→ WHAT THE TASK REQUIRES:
The answer must consist of every line below that holds the word "cytoplasm".

→ Dataset records:
>>>

One subsystem of GCA_013304445.1 (dienerlab/2026_strain_course), a genome-scale metabolic model of an organism or community that the file does not name: 4 reactions and 3 genes.

1. N6-(1,2-dicarboxyethyl)AMP AMP-lyase (fumarate-forming), EC 4.3.2.2
   Adenylosuccinate <-> AMP + Fumarate  (cytosol)
   Genes: JAAITA010000004_1_116
   KEGG R01083; MetaNetX MNXR95493

2. 1-(5'-Phosphoribosyl)-5-amino-4-(N-succinocarboxamide)-imidazole AMP-lyase, EC 4.3.2.2
   SAICAR <-> H+ + Fumarate + AICAR  (cytosol)
   Genes: JAAITA010000004_1_116
   MetaNetX MNXR95494

3. NCAIR synthetase and NCAIR mutase
   ATP + H2CO3 + AIR -> Phosphate + H+ + ADP + 5'-Phosphoribosyl-4-carboxy-5-aminoimidazole  (cytosol)
   Genes: JAAITA010000015_1_31

4. 1-(5-Phosphoribosyl)-5-amino-4-carboxyimidazole:L-aspartate ligase (ADP-forming), EC 6.3.2.6
   ATP + L-Aspartate + 5'-Phosphoribosyl-4-carboxy-5-aminoimidazole -> Phosphate + H+ + ADP + SAICAR  (cytosol)
   Genes: JAAITA010000004_1_121
   MetaNetX MNXR103158

Subsystem: IMPSYN-HIGH-HCO3
Phospholipid Biosynthesis in an organism or community that the file does not name
Subsystem of ThominisUnknown (maureencarey/paradigm), a genome-scale metabolic model of an organism or community that the file does not name. It holds 10 reactions and 10 genes.
The model file names no subsystems; reactions are grouped by the subsystem or pathway that their identifiers have in BiGG, VMH, KEGG or MetaCyc.

1. 1 phosphatidylinositol 3 5 bisphosphate 5 phosphatase  yeast specific
   H2O + 0.01 1 Phosphatidyl D myo inositol 3 5 bisphosphate yeast specific -> Phosphate + 0.01 Phosphatidyl 1D myo 3 inositol yeast specific  (cytoplasm)
   Genes: THOM_0378-t26_1-p1 or THOM_0539-t26_1-p1

2. 1 phosphatidylinositol 3 kinase  yeast specific
   ATP + 0.01 Phosphatidyl 1D myo inositol yeast specific -> ADP + H+ + 0.01 Phosphatidyl 1D myo 3 inositol yeast specific  (cytoplasm)
   Genes: THOM_0864-t26_1-p1

3. Diacylglycerol cholinephosphotransferase  yeast specific
   0.01 1 2 Diacylglycerol yeast specific + CDPcholine -> CMP + H+ + 0.01 Phosphatidylcholine yeast specific  (cytoplasm)
   Genes: THOM_2194-t26_1-p1

4. Ethanolaminephosphotransferase  yeast specific
   0.01 1 2 Diacylglycerol yeast specific + CDPethanolamine -> CMP + H+ + 0.01 Phosphatidylethanolamine yeast specific  (cytoplasm)
   Genes: THOM_2194-t26_1-p1

5. 1 phosphatidylinositol 4 5 bisphosphate 5 phosphatase  yeast specific
   H2O + 0.01 1 Phosphatidyl D myo inositol 4 5 bisphosphate yeast specific -> Phosphate + 0.01 Phosphatidyl 1D myo 4 inositol yeast specific  (cytoplasm)
   Genes: THOM_0378-t26_1-p1 or THOM_3110-t26_1-p1

6. CDP Diacylglycerol synthetase  yeast specific
   CTP + H+ + 0.01 Phosphatidate yeast specific -> 0.01 CDPdiacylglycerol yeast specific + Diphosphate  (cytoplasm)
   Genes: THOM_2447-t26_1-p1

7. CDP diacylglycerol  serine O phosphatidyltransferae  yeast specific  mitochondrial
   0.01 CDPdiacylglycerol yeast specific + Glycerol 3-phosphate -> CMP + H+ + 0.01 Phosphatidylglycerophosphate yeast specific  (cytoplasm)
   Genes: THOM_1830-t26_1-p1

8. Phosphatidylinositol 4 kinase  yeast specific
   ATP + 0.01 Phosphatidyl 1D myo inositol yeast specific -> ADP + H+ + 0.01 Phosphatidyl 1D myo 4 inositol yeast specific  (cytoplasm)
   Genes: THOM_2126-t26_1-p1 or THOM_2542-t26_1-p1

9. Phosphatidylserine decarboxylase  yeast specific  vacuolar
   H+ + 0.01 Phosphatidylserine yeast specific -> CO2 + 0.01 Phosphatidylethanolamine yeast specific  (cytoplasm)
   Genes: THOM_1381-t26_1-p1

10. Phosphatidylserine decarboxylase  yeast specific  Golgi
   H+ + 0.01 Phosphatidylserine yeast specific -> CO2 + 0.01 Phosphatidylethanolamine yeast specific  (cytoplasm)
   Genes: THOM_1381-t26_1-p1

<<<

→ EXERCISE RESULT:
   H2O + 0.01 1 Phosphatidyl D myo inositol 3 5 bisphosphate yeast specific -> Phosphate + 0.01 Phosphatidyl 1D myo 3 inositol yeast specific  (cytoplasm)
   ATP + 0.01 Phosphatidyl 1D myo inositol yeast specific -> ADP + H+ + 0.01 Phosphatidyl 1D myo 3 inositol yeast specific  (cytoplasm)
   0.01 1 2 Diacylglycerol yeast specific + CDPcholine -> CMP + H+ + 0.01 Phosphatidylcholine yeast specific  (cytoplasm)
   0.01 1 2 Diacylglycerol yeast specific + CDPethanolamine -> CMP + H+ + 0.01 Phosphatidylethanolamine yeast specific  (cytoplasm)
   H2O + 0.01 1 Phosphatidyl D myo inositol 4 5 bisphosphate yeast specific -> Phosphate + 0.01 Phosphatidyl 1D myo 4 inositol yeast specific  (cytoplasm)
   CTP + H+ + 0.01 Phosphatidate yeast specific -> 0.01 CDPdiacylglycerol yeast specific + Diphosphate  (cytoplasm)
   0.01 CDPdiacylglycerol yeast specific + Glycerol 3-phosphate -> CMP + H+ + 0.01 Phosphatidylglycerophosphate yeast specific  (cytoplasm)
   ATP + 0.01 Phosphatidyl 1D myo inositol yeast specific -> ADP + H+ + 0.01 Phosphatidyl 1D myo 4 inositol yeast specific  (cytoplasm)
   H+ + 0.01 Phosphatidylserine yeast specific -> CO2 + 0.01 Phosphatidylethanolamine yeast specific  (cytoplasm)
   H+ + 0.01 Phosphatidylserine yeast specific -> CO2 + 0.01 Phosphatidylethanolamine yeast specific  (cytoplasm)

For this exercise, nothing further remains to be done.